El nuevo ciclo político que pugna por abrirse en el país debiera permitir otorgar más poder a la ciudadanía para que participe en las decisiones que le atañen en su barrio, en su comunidad, en su territorio. Este no es sólo un tema de ampliación de la democracia y la equidad: diversos estudios demuestran una fuerte asociación entre crecimiento y grado de descentralización, medida en porcentaje del gasto público realizado por jurisdicciones subnacionales y proporción de autosuficiencia en los recursos. La descentralización fiscal es también un factor de eficiencia económica.

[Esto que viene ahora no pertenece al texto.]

Phosphotransferase system (PTS) - Salinispora arenicola
KEGG pathway saq02060
Organism: Salinispora arenicola (Prokaryotes > Bacteria > Actinomycetota > Salinispora)
Class: Environmental Information Processing > Membrane transport

The phosphoenolpyruvate (PEP)-dependent phosphotransferase system (PTS) is a major mechanism used by bacteria for uptake of carbohydrates, particularly hexoses, hexitols, and disaccharides, where the source of energy is from PEP. The PTS consists of two general components, enzyme I (EI) and histidine phosphocarrier protein (HPr), and of membrane-bound sugar specific permeases (enzymes II). Each enzyme II (EII) complex consists of one or two hydrophobic integral membrane domains (domains C and D) and two hydrophilic domains (domains A and B). EII complexes may exist as distinct proteins or as a single multidomain protein. The PTS catalyzes the uptake of carbohydrates and their conversion into their respective phosphoesters during transport. There are four successive phosphoryl transfers in the PTS. Initial autophosphorylation of EI, using PEP as a substrate, is followed by transfer of the phosphoryl group from EI to HPr. EIIA catalyzes the self-phosphoryl transfer from HPr after which the phosphoryl group is transferred to histidine or cysteine residues of EIIB. The sugar is transported through the membrane-bound EIIC and is phosphorylated by the appropriate sugar-specific EIIB.

Interactions and regulation (reference wiring, genes placed by orthology):
* Key: -> activation, -| inhibition, => induced expression, =| repressed expression, --- binding, -+- dissociation, ..> indirect effect, -/- lost interaction, ... state change.
* Sare_4844 [ptsI] -> Sare_4845 [ptsH] (phosphorylation)
* Sare_4845 [ptsH] -> Sare_4847 [cmtB]/Sare_4849 [mtlA] (phosphorylation)
* Sare_4847 [cmtB]/Sare_4849 [mtlA] is linked to D-Mannitol 1-phosphate (relation type not given)
* Sare_4850 [fruK] is linked to beta-D-Fructose 1,6-bisphosphate (relation type not given)
* Mannitol is linked to Sare_4847 [cmtB]/Sare_4849 [mtlA] (relation type not given)

Genes:
* Sare_4844: phosphoenolpyruvate-protein phosphotransferase [K08483; EC 2.7.3.9]
* Sare_4845: Phosphotransferase system, phosphocarrier protein HPr [K02784]
* Sare_4847: phosphoenolpyruvate-dependent sugar phosphotransferase system EIIA 2 [K02798; EC 2.7.1.197]
* Sare_4849: Protein-N(pi)-phosphohistidine--sugar phosphotransferase [K02800; EC 2.7.1.197]
* Sare_4850: PfkB domain protein [K00882; EC 2.7.1.56]

Compounds on the map:
Pyruvate; D-Glucose; Ascorbate; Phosphoenolpyruvate; Sucrose; D-Glucose 6-phosphate; D-Fructose; D-Galactose; N-Acetyl-D-glucosamine; D-Mannose; Cellobiose; Maltose; Lactose; D-Mannose 6-phosphate; D-Glucosamine; D-Glucosamine 6-phosphate; D-Fructose 1,6-bisphosphate; N-Acetyl-D-glucosamine 6-phosphate; Mannitol; D-Mannitol 1-phosphate; alpha,alpha'-Trehalose 6-phosphate; Nitrogen; D-Sorbitol; alpha,alpha-Trehalose; D-Fructose 1-phosphate; Sorbitol 6-phosphate; D-Galactose 6-phosphate; N-Acetyl-D-galactosamine; Salicin; Sorbose; Chitobiose; Galactitol; D-Glucoside; D-Galactosamine; N-Acetylmuramate; Sorbose 1-phosphate; Maltose 6'-phosphate; 2-Amino-2-deoxy-D-gluconate; 6-Phospho-beta-D-glucosyl-(1,4)-D-glucose; Lactose 6'-phosphate; Arbutin; Arbutin 6-phosphate; Salicin 6-phosphate; Galactitol 1-phosphate; N-Acetyl-D-galactosamine 6-phosphate; D-Galactosamine 6-phosphate; 2-O-(alpha-D-Mannosyl)-D-glycerate; L-Ascorbate 6-phosphate; Fructoselysine; Fructoselysine 6-phosphate; Sucrose 6-phosphate; N-Acetylmuramic acid 6-phosphate; 2-O-(6-Phospho-alpha-mannosyl)-D-glycerate; D-Glucosaminate-6-phosphate; Glucoselysine; Glucoselysine-6-phosphate; N,N'-Diacetylchitobiose 6'-phosphate

Related pathways:
* Fructose and mannose metabolism
MapMan bin: Vesicle trafficking > exocytic trafficking > secretory vesicle trafficking > ECHIDNA-YIP trafficking complex > component YIP5
Species: Spirodela polyrhiza
Database: MapMan bin assignment (PLAZA 5.0)
Identifier: 22.5.3.2.3
Parent terms: is a Vesicle trafficking > exocytic trafficking > secretory vesicle trafficking > ECHIDNA-YIP trafficking complex

Genes assigned to this bin (1):
- Spipo6G0041800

Pero Chile es un país históricamente centralizado desde su constitución como Estado-nación, que desconfía de sus territorios y de sus gentes, al punto que jamás ha tenido un proceso constituyente basado en la deliberación y la decisión popular. Aunque la Constitución de 1925 estableció que las leyes debían confiar paulatinamente a los organismos provinciales o comunales las atribuciones y facultades administrativas que ejercen otras autoridades, mientras estipuló la existencia de asambleas provinciales, éstas nunca se crearon, sin perjuicio de la labor de CORFO y luego de ODEPLAN en la promoción del desarrollo regional hasta 1973.
La descentralización en la transición
La dictadura militar concretó las ideas emanadas de CORFO desde los años 40 para crear regiones en sustitución de las antiguas provincias –sin tamaño ni capacidad administrativa suficiente para revertir la centralización económica y poblacional en Santiago y el polo central del país- y creó mecanismos presupuestarios de compensación territorial al establecer el Fondo Nacional de Desarrollo Regional y el Fondo Común Municipal, pero manteniendo una férrea discrecionalidad y centralización política y presupuestaria.
Un primer paso para darle vida autonómica concreta a las instituciones comunales y regionales sólo podía ocurrir a través de su democratización. Luego de un complejo proceso de negociaciones, en la administración Aylwin se establecieron las bases de las modificaciones constitucionales y legales en los ámbitos municipal y regional mediante un acuerdo firmado en agosto de 1991 entre el gobierno y todas las fuerzas representadas en el parlamento. Ello dio lugar a la reforma constitucional que estableció el carácter descentralizado, o desconcentrado en su caso, de la administración del Estado y consagró el carácter autónomo de los municipios, en el marco de las leyes, en tanto entidades encargadas de la administración local de cada comuna con órganos elegidos por los ciudadanos, incluyendo la supresión de todo nombramiento de alcaldes por el Presidente de la República. Al mismo tiempo, innovó al crear los gobiernos regionales en tanto entidades con personalidad jurídica y patrimonio propios.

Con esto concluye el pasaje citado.